Some MPs argued that a cap could distort the market; one intimated that if people were silly enough to be sucked in by predatory lending that was their own look-out; and another said that if people unable to repay loans were forced to seek finance from loan sharks it was the fault of the submitters (as a micro-finance lending group) for not having lent them money.

They possibly went away feeling they’d tilted at windmills. But now, two years later the same committee is running hearings into a bill that does what they had asked for. 

The Credit Contracts Legislation Amendment Bill was announced last year and was introduced in April. The FEC committee is due to report back to the House with any suggested changes to it at the very end of October. Feasibly the bill could be law by year’s end, but early next year seems more likely.

The process is lengthy and the select committee usually inquiry takes at least six months. But the hearings this week illustrate why taking it slowly can solve all manner of problems and prevent unintended consequences.

Select Committee hearings on bills have two broad purposes. They give interest groups the chance to weigh in on proposed legislation, attempting to ameliorate the effect on them. 

But they also give the public, experts and interest groups the chance to point out where the bill is flawed and can be improved.
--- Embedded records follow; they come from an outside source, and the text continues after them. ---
Glyoxylate and dicarboxylate metabolism in an organism or community that the file does not name
Subsystem of allOutput (diCenzo-GC/S_meliloti_pSymA_swapping), a genome-scale metabolic model of an organism or community that the file does not name. It holds 19 reactions and 41 genes.
The model file names no subsystems; reactions are grouped by the subsystem or pathway that their identifiers have in BiGG, VMH, KEGG or MetaCyc.

1. glycolaldehyde:NAD+ oxidoreductase (rxn00979_c0), EC 1.2.1.21
   NAD + H2O + Glycolaldehyde → NADH + 2 H+ + Glycolate  (cytosol)
   Genes: unknown gene

2. Glycolate:NADP+ oxidoreductase (rxn00324_c0), EC 1.1.1.26, 1.1.1.79
   NADP + Glycolate ⇌ NADPH + H+ + Glyoxalate  (cytosol)
   Genes: Annotation_Ak83.CDS.14312 and (Annotation_Ak83.CDS.14398 or Annotation_Ak83.CDS.14312 or Annotation_Ak83.CDS.13331 or Annotation_Ak83.CDS.10705)

3. Glyoxylate carboxy-lyase (dimerizing) (rxn00010_c0), EC 4.1.1.47
   H+ + 2 Glyoxalate → CO2 + Tartronate semialdehyde  (cytosol)
   Genes: Annotation_Ak83.CDS.9827

4. Hydroxypyruvate ketol-isomerase (rxn01015_c0), EC 5.3.1.22
   Hydroxypyruvate ⇌ Tartronate semialdehyde  (cytosol)
   Genes: Annotation_Ak83.CDS.9839 or Annotation_Ak83.CDS.9828

5. Glycerate NAD oxidoreductase (rxn01280_c0), EC 1.1.1.60
   NAD + Glycerate ⇌ NADH + H+ + Tartronate semialdehyde  (cytosol)
   Genes: Annotation_Ak83.CDS.12598 or Annotation_Ak83.CDS.12425 or Annotation_Ak83.CDS.9840 or Annotation_Ak83.CDS.9829

6. Glycerate NADP oxidoreductase (rxn01281_c0), EC 1.1.1.60
   NADP + Glycerate ⇌ NADPH + H+ + Tartronate semialdehyde  (cytosol)
   Genes: Annotation_Ak83.CDS.12598 or Annotation_Ak83.CDS.12425 or Annotation_Ak83.CDS.9840 or Annotation_Ak83.CDS.9829

7. 4-Hydroxy-2-oxoglutarate glyoxylate-lyase (rxn00328_c0), EC 4.1.3.16, 4.1.3.42
   4-Hydroxy-2-oxoglutarate ⇌ Pyruvate + Glyoxalate  (cytosol)
   Genes: Annotation_Ak83.CDS.13412 or Annotation_Ak83.CDS.13746

8. Isocitrate glyoxylate-lyase (rxn00336_c0), EC 4.1.3.1
   Isocitrate ⇌ Succinate + Glyoxalate  (cytosol)
   Genes: Annotation_Ak83.CDS.11231

9. Glycolate:NAD+ oxidoreductase (rxn00512_c0), EC 1.1.1.26, 1.1.1.29, 1.1.99.14
   NAD + Glycolate ⇌ NADH + H+ + Glyoxalate  (cytosol)
   Genes: Annotation_Ak83.CDS.14312 and (Annotation_Ak83.CDS.14398 or Annotation_Ak83.CDS.14312 or Annotation_Ak83.CDS.13331 or Annotation_Ak83.CDS.10705)

10. (S)-2-Hydroxy-acid:oxygen 2-oxidoreductase (rxn00333_c0), EC 1.1.3.15
   O2 + Glycolate → H2O2 + Glyoxalate  (cytosol)
   Genes: Annotation_Ak83.CDS.11301 and Annotation_Ak83.CDS.11302 and Annotation_Ak83.CDS.4085

11. hydrogen-peroxide:hydrogen-peroxide oxidoreductase (rxn00006_c0), EC 1.11.1.21, 1.11.1.6
   2 H2O2 → 2 H2O + O2  (cytosol)
   Genes: Annotation_Ak83.CDS.9642 or Annotation_Ak83.CDS.8090 or Annotation_Ak83.CDS.11288

12. 10-Formyltetrahydrofolate amidohydrolase (rxn00691_c0), EC 3.5.1.10
   H2O + 10-Formyltetrahydrofolate → Tetrahydrofolate + H+ + Formate  (cytosol)
   Genes: Annotation_Ak83.CDS.13800 or Annotation_Ak83.CDS.14240

13. Formate:NAD+ oxidoreductase (rxn00371_c0), EC 1.17.1.9, 1.2.1.2
   NAD + Formate → NADH + CO2  (cytosol)
   Genes: Annotation_Ak83.CDS.11791 or Annotation_Ak83.CDS.8074 or Annotation_Ak83.CDS.8166 or Annotation_Ak83.CDS.13868

14. Formate:NAD+ oxidoreductase (rxn00371), EC 1.17.1.9, 1.2.1.2
   NAD + Formate → NADH + CO2  (cytosol)
   Genes: ((Annotation_Ak83.CDS.13872 and Annotation_Ak83.CDS.13871 and Annotation_Ak83.CDS.13869 and Annotation_Ak83.CDS.13868 and Annotation_Ak83.CDS.13867) or (Annotation_Ak83.CDS.8076 and Annotation_Ak83.CDS.8075 and Annotation_Ak83.CDS.8074 and Annotation_Ak83.CDS.8073)) or ((Annotation_Ak83.CDS.8077) or (Annotation_Ak83.CDS.6658))

15. 2-Phosphoglycolate phosphohydrolase (rxn00980_c0), EC 3.1.3.18
   H2O + 2-Phosphoglycolate → H+ + Phosphate + Glycolate  (cytosol)
   Genes: Annotation_Ak83.CDS.11449 or Annotation_Ak83.CDS.12579

16. 3 Hydroxybutanoyl CoA NADP oxidoreductase (rxn01453_c0), EC 1.1.1.36
   NADP + (R)-3-Hydroxybutanoyl-CoA ⇌ NADPH + H+ + Acetoacetyl-CoA  (cytosol)
   Genes: Annotation_Ak83.CDS.14067

17. meso-Tartaric acid:NAD+ oxidoreductase (rxn01847_c0), EC 1.1.1.93
   NAD + meso-Tartrate ⇌ NADH + H+ + Oxaloglycolate  (cytosol)
   Genes: Annotation_Ak83.CDS.8796 and Annotation_Ak83.CDS.8796

18. tartrate dehydrogenase (rxn04143_c0), EC 1.1.1.93
   NAD + Tartrate ⇌ NADH + H+ + Oxaloglycolate  (cytosol)
   Genes: Annotation_Ak83.CDS.8796 and Annotation_Ak83.CDS.8796

19. (3R)-3-Hydroxybutanoyl-CoA hydro-lyase (rxn02168_c0), EC 4.2.1.55
   (R)-3-Hydroxybutanoyl-CoA ⇌ H2O + Crotonyl-CoA  (cytosol)
   Genes: Annotation_Ak83.CDS.8538 or Annotation_Ak83.CDS.14105

Genes: Annotation_Ak83.CDS.11791, Annotation_Ak83.CDS.8074, Annotation_Ak83.CDS.8166, Annotation_Ak83.CDS.13868, Annotation_Ak83.CDS.9642, Annotation_Ak83.CDS.8090, Annotation_Ak83.CDS.11288, Annotation_Ak83.CDS.9827, Annotation_Ak83.CDS.14312, Annotation_Ak83.CDS.14398, Annotation_Ak83.CDS.13331, Annotation_Ak83.CDS.10705, Annotation_Ak83.CDS.13412, Annotation_Ak83.CDS.13746, Annotation_Ak83.CDS.11301, Annotation_Ak83.CDS.11302, Annotation_Ak83.CDS.4085, Annotation_Ak83.CDS.11231, Annotation_Ak83.CDS.13872, Annotation_Ak83.CDS.13871, Annotation_Ak83.CDS.13869, Annotation_Ak83.CDS.13867, Annotation_Ak83.CDS.8076, Annotation_Ak83.CDS.8075, Annotation_Ak83.CDS.8073, Annotation_Ak83.CDS.8077, Annotation_Ak83.CDS.6658, Annotation_Ak83.CDS.13800, Annotation_Ak83.CDS.14240, Annotation_Ak83.CDS.11449, Annotation_Ak83.CDS.12579, Annotation_Ak83.CDS.9839, Annotation_Ak83.CDS.9828, Annotation_Ak83.CDS.12598, Annotation_Ak83.CDS.12425, Annotation_Ak83.CDS.9840, Annotation_Ak83.CDS.9829, Annotation_Ak83.CDS.14067, Annotation_Ak83.CDS.8796, Annotation_Ak83.CDS.8538, Annotation_Ak83.CDS.14105
1261066.4 (emmamglass/bacterialvaginosis_interactions): Tyrosine metabolism
Organism: Gardnerella vaginalis JCP8108
5 reactions and 5 genes.
The model file names no subsystems; reactions are grouped by the subsystem or pathway that their identifiers have in BiGG, VMH, KEGG or MetaCyc.

1. 3,4-Dihydroxyphenylglycolaldehyde Reductase (rxn38318_c), EC 1.1.1.1
   3,4-Dihydroxymandelaldehyde + NADH + H+ <=> 3,4-Dihydroxyphenylethyleneglycol + NAD  (cytosol)
   Genes: gvh:HMPREF9231_0240 or gvg:HMPREF0421_20841

2. 3,4-Dihydroxy-L-Phenylalanine:Oxygen 4,5-Oxidoreductase (Recyclizing) (rxn01494_c), EC 1.13.11.-, 1.13.11.29
   O2 + L-Dopa => 4-(L-Alanin-3-yl)-2-hydroxy-cis,cis-muconate 6-semialdehyde + H+  (cytosol)
   Genes: mtv:RVBD_0781

3. 3-(4-Hydroxyphenyl)pyruvate keto-enol-isomerase (rxn02397_c), EC 5.3.2.1
   p-hydroxyphenylpyruvate => 4-Hydroxy-enol-phenylpyruvate  (cytosol)
   Genes: nop:Nos7524_1812

4. 5-Oxopent-3-ene-1,2,5-tricarboxylate carboxy-lyase (rxn03041_c), EC 4.1.1.68
   5-Carboxy-2-oxohept-3-enedioate + H+ => 2-Hydroxyhepta-2,4-dienedioate + CO2  (cytosol)
   Genes: aad:TC41_0457

5. rxn02885 (rxn02885_c), EC 5.3.2.M1, 5.3.3.-
   2-Oxohept-3-enedioate <=> 2-Hydroxyhepta-2,4-dienedioate  (cytosol)
   Genes: aad:TC41_0457

Genes: gvh:HMPREF9231_0240, gvg:HMPREF0421_20841, mtv:RVBD_0781, nop:Nos7524_1812, aad:TC41_0457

And when the bill is about finance it’s a thorny thicket to begin with. The 152 submissions on the Credit Contracts Legislation Amendment Bill are full of complicated financial scenarios and arguments and examples of how things could backfire.

But amid the tangle, a single submitter from this week provided a number of clear examples of how writing this kind of legislation is difficult; and how the process can catch mistakes or improve the final law.

The submitter was Emeritus Professor Jeremy Finn from Canterbury University. Like many submitters his written submission is longer and more detailed but in person he made three specific points:

He pointed out that an interest rate cap only works if it has a duration attached. So the hundred percent cap may sound nice but it also allows loan sharks to charge 100% for a one week loan, which is actually the equivalent of 5200% per annum.

He noted an issue with the principal Act (that the new bill amends), where a predatory loan contract might in contravention of the new law but still be enforceable. He wanted an amendment made so that a loan found to be in breach would be void with only the original amount loaned would needing to be repaid. 

And thirdly he argued for specific requirements to prevent loan sharks avoiding their obligations of full disclosure. He noted that contracts are often written in “mouse print”; such small type they are practically unreadable, which should be outlawed. 

Toward that same goal he suggested that a lender should be required to provide disclosure information in any language they advertise in. This would prevent lenders advertising in, say Samoan, and then providing information in complex legal English.

It’s a hard road writing the perfect law, so select committees ask for all the help they can get.